*WHAT YOU NEED TO DO*: Type the entries again, word for word.

=== TASK DATA ===

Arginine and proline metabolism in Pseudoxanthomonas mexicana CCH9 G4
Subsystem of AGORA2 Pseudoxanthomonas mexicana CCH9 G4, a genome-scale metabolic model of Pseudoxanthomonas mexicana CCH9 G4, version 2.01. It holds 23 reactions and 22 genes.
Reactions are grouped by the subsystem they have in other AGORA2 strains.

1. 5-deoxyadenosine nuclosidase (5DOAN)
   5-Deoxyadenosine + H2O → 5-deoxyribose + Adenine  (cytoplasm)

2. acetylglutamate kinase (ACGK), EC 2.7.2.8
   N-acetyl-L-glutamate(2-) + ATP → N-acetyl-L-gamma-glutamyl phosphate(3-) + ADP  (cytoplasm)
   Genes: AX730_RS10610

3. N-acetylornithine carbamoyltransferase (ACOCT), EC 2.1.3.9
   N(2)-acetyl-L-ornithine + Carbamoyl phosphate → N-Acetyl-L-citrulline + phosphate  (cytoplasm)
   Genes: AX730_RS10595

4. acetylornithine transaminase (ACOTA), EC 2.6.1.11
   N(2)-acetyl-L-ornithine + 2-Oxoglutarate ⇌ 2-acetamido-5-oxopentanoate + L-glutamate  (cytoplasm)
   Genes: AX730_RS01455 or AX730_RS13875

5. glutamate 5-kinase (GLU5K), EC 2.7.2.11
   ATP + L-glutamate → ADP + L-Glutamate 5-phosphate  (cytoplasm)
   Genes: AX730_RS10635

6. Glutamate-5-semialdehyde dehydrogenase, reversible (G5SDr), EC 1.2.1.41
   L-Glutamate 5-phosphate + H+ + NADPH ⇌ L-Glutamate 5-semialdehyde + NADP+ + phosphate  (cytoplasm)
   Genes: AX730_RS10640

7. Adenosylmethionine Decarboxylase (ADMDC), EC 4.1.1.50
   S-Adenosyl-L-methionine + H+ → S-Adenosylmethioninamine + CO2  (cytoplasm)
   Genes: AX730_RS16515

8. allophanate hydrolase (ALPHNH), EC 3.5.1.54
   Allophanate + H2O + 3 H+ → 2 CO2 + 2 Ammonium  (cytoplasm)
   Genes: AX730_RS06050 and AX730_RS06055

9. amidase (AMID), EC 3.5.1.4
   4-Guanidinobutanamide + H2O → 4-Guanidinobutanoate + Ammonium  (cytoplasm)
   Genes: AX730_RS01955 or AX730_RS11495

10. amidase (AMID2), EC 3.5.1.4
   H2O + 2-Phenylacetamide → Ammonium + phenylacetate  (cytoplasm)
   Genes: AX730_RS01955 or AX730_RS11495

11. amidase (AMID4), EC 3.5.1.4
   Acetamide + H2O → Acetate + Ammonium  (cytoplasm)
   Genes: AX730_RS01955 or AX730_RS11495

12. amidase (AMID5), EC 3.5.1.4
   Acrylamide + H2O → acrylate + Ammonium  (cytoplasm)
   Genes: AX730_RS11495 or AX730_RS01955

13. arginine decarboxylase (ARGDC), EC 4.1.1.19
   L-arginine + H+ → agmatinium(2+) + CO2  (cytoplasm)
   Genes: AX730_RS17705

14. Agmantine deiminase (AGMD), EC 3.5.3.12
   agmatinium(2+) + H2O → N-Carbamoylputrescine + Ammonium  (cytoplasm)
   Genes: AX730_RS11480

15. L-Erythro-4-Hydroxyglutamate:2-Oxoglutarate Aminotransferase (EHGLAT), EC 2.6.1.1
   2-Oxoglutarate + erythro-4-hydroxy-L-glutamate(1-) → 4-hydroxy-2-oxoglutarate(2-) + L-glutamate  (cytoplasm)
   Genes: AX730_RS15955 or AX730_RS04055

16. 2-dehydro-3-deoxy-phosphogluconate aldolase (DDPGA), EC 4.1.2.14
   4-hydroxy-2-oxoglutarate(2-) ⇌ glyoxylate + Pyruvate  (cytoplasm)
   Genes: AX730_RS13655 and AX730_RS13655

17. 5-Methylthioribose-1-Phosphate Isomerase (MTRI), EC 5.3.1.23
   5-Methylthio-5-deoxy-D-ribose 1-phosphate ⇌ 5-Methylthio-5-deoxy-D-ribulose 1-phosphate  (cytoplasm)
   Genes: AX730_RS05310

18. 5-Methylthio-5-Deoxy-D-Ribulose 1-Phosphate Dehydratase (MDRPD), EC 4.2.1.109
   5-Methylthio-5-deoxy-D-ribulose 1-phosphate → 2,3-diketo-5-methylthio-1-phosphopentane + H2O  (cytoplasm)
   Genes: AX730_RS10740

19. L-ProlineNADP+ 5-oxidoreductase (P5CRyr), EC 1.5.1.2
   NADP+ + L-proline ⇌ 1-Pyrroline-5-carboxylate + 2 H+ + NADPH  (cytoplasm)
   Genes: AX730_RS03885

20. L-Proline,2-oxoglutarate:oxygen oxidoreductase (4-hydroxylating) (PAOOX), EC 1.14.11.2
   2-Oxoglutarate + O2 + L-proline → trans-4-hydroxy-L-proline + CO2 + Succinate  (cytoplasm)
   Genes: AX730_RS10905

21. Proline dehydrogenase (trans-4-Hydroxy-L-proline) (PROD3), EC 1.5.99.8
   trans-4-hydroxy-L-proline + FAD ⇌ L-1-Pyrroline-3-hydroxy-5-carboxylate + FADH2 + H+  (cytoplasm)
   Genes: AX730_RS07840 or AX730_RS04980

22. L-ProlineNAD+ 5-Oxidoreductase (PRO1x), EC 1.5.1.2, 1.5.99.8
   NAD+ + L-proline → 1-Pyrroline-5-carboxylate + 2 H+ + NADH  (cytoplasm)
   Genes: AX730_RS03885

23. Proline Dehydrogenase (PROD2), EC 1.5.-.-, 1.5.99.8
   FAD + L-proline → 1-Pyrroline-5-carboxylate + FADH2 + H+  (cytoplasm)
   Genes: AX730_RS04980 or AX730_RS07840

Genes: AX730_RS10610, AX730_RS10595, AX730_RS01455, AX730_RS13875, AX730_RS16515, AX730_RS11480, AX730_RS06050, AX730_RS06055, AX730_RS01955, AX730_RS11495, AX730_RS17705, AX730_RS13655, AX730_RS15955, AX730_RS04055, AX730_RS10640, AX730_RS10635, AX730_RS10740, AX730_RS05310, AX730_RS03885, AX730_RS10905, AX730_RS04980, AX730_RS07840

===

*TASK RESULT*:
Arginine and proline metabolism in Pseudoxanthomonas mexicana CCH9 G4
Subsystem of AGORA2 Pseudoxanthomonas mexicana CCH9 G4, a genome-scale metabolic model of Pseudoxanthomonas mexicana CCH9 G4, version 2.01. It holds 23 reactions and 22 genes.
Reactions are grouped by the subsystem they have in other AGORA2 strains.

1. 5-deoxyadenosine nuclosidase (5DOAN)
   5-Deoxyadenosine + H2O → 5-deoxyribose + Adenine  (cytoplasm)

2. acetylglutamate kinase (ACGK), EC 2.7.2.8
   N-acetyl-L-glutamate(2-) + ATP → N-acetyl-L-gamma-glutamyl phosphate(3-) + ADP  (cytoplasm)
   Genes: AX730_RS10610

3. N-acetylornithine carbamoyltransferase (ACOCT), EC 2.1.3.9
   N(2)-acetyl-L-ornithine + Carbamoyl phosphate → N-Acetyl-L-citrulline + phosphate  (cytoplasm)
   Genes: AX730_RS10595

4. acetylornithine transaminase (ACOTA), EC 2.6.1.11
   N(2)-acetyl-L-ornithine + 2-Oxoglutarate ⇌ 2-acetamido-5-oxopentanoate + L-glutamate  (cytoplasm)
   Genes: AX730_RS01455 or AX730_RS13875

5. glutamate 5-kinase (GLU5K), EC 2.7.2.11
   ATP + L-glutamate → ADP + L-Glutamate 5-phosphate  (cytoplasm)
   Genes: AX730_RS10635

6. Glutamate-5-semialdehyde dehydrogenase, reversible (G5SDr), EC 1.2.1.41
   L-Glutamate 5-phosphate + H+ + NADPH ⇌ L-Glutamate 5-semialdehyde + NADP+ + phosphate  (cytoplasm)
   Genes: AX730_RS10640

7. Adenosylmethionine Decarboxylase (ADMDC), EC 4.1.1.50
   S-Adenosyl-L-methionine + H+ → S-Adenosylmethioninamine + CO2  (cytoplasm)
   Genes: AX730_RS16515

8. allophanate hydrolase (ALPHNH), EC 3.5.1.54
   Allophanate + H2O + 3 H+ → 2 CO2 + 2 Ammonium  (cytoplasm)
   Genes: AX730_RS06050 and AX730_RS06055

9. amidase (AMID), EC 3.5.1.4
   4-Guanidinobutanamide + H2O → 4-Guanidinobutanoate + Ammonium  (cytoplasm)
   Genes: AX730_RS01955 or AX730_RS11495

10. amidase (AMID2), EC 3.5.1.4
   H2O + 2-Phenylacetamide → Ammonium + phenylacetate  (cytoplasm)
   Genes: AX730_RS01955 or AX730_RS11495

11. amidase (AMID4), EC 3.5.1.4
   Acetamide + H2O → Acetate + Ammonium  (cytoplasm)
   Genes: AX730_RS01955 or AX730_RS11495

12. amidase (AMID5), EC 3.5.1.4
   Acrylamide + H2O → acrylate + Ammonium  (cytoplasm)
   Genes: AX730_RS11495 or AX730_RS01955

13. arginine decarboxylase (ARGDC), EC 4.1.1.19
   L-arginine + H+ → agmatinium(2+) + CO2  (cytoplasm)
   Genes: AX730_RS17705

14. Agmantine deiminase (AGMD), EC 3.5.3.12
   agmatinium(2+) + H2O → N-Carbamoylputrescine + Ammonium  (cytoplasm)
   Genes: AX730_RS11480

15. L-Erythro-4-Hydroxyglutamate:2-Oxoglutarate Aminotransferase (EHGLAT), EC 2.6.1.1
   2-Oxoglutarate + erythro-4-hydroxy-L-glutamate(1-) → 4-hydroxy-2-oxoglutarate(2-) + L-glutamate  (cytoplasm)
   Genes: AX730_RS15955 or AX730_RS04055

16. 2-dehydro-3-deoxy-phosphogluconate aldolase (DDPGA), EC 4.1.2.14
   4-hydroxy-2-oxoglutarate(2-) ⇌ glyoxylate + Pyruvate  (cytoplasm)
   Genes: AX730_RS13655 and AX730_RS13655

17. 5-Methylthioribose-1-Phosphate Isomerase (MTRI), EC 5.3.1.23
   5-Methylthio-5-deoxy-D-ribose 1-phosphate ⇌ 5-Methylthio-5-deoxy-D-ribulose 1-phosphate  (cytoplasm)
   Genes: AX730_RS05310

18. 5-Methylthio-5-Deoxy-D-Ribulose 1-Phosphate Dehydratase (MDRPD), EC 4.2.1.109
   5-Methylthio-5-deoxy-D-ribulose 1-phosphate → 2,3-diketo-5-methylthio-1-phosphopentane + H2O  (cytoplasm)
   Genes: AX730_RS10740

19. L-ProlineNADP+ 5-oxidoreductase (P5CRyr), EC 1.5.1.2
   NADP+ + L-proline ⇌ 1-Pyrroline-5-carboxylate + 2 H+ + NADPH  (cytoplasm)
   Genes: AX730_RS03885

20. L-Proline,2-oxoglutarate:oxygen oxidoreductase (4-hydroxylating) (PAOOX), EC 1.14.11.2
   2-Oxoglutarate + O2 + L-proline → trans-4-hydroxy-L-proline + CO2 + Succinate  (cytoplasm)
   Genes: AX730_RS10905

21. Proline dehydrogenase (trans-4-Hydroxy-L-proline) (PROD3), EC 1.5.99.8
   trans-4-hydroxy-L-proline + FAD ⇌ L-1-Pyrroline-3-hydroxy-5-carboxylate + FADH2 + H+  (cytoplasm)
   Genes: AX730_RS07840 or AX730_RS04980

22. L-ProlineNAD+ 5-Oxidoreductase (PRO1x), EC 1.5.1.2, 1.5.99.8
   NAD+ + L-proline → 1-Pyrroline-5-carboxylate + 2 H+ + NADH  (cytoplasm)
   Genes: AX730_RS03885

23. Proline Dehydrogenase (PROD2), EC 1.5.-.-, 1.5.99.8
   FAD + L-proline → 1-Pyrroline-5-carboxylate + FADH2 + H+  (cytoplasm)
   Genes: AX730_RS04980 or AX730_RS07840

Genes: AX730_RS10610, AX730_RS10595, AX730_RS01455, AX730_RS13875, AX730_RS16515, AX730_RS11480, AX730_RS06050, AX730_RS06055, AX730_RS01955, AX730_RS11495, AX730_RS17705, AX730_RS13655, AX730_RS15955, AX730_RS04055, AX730_RS10640, AX730_RS10635, AX730_RS10740, AX730_RS05310, AX730_RS03885, AX730_RS10905, AX730_RS04980, AX730_RS07840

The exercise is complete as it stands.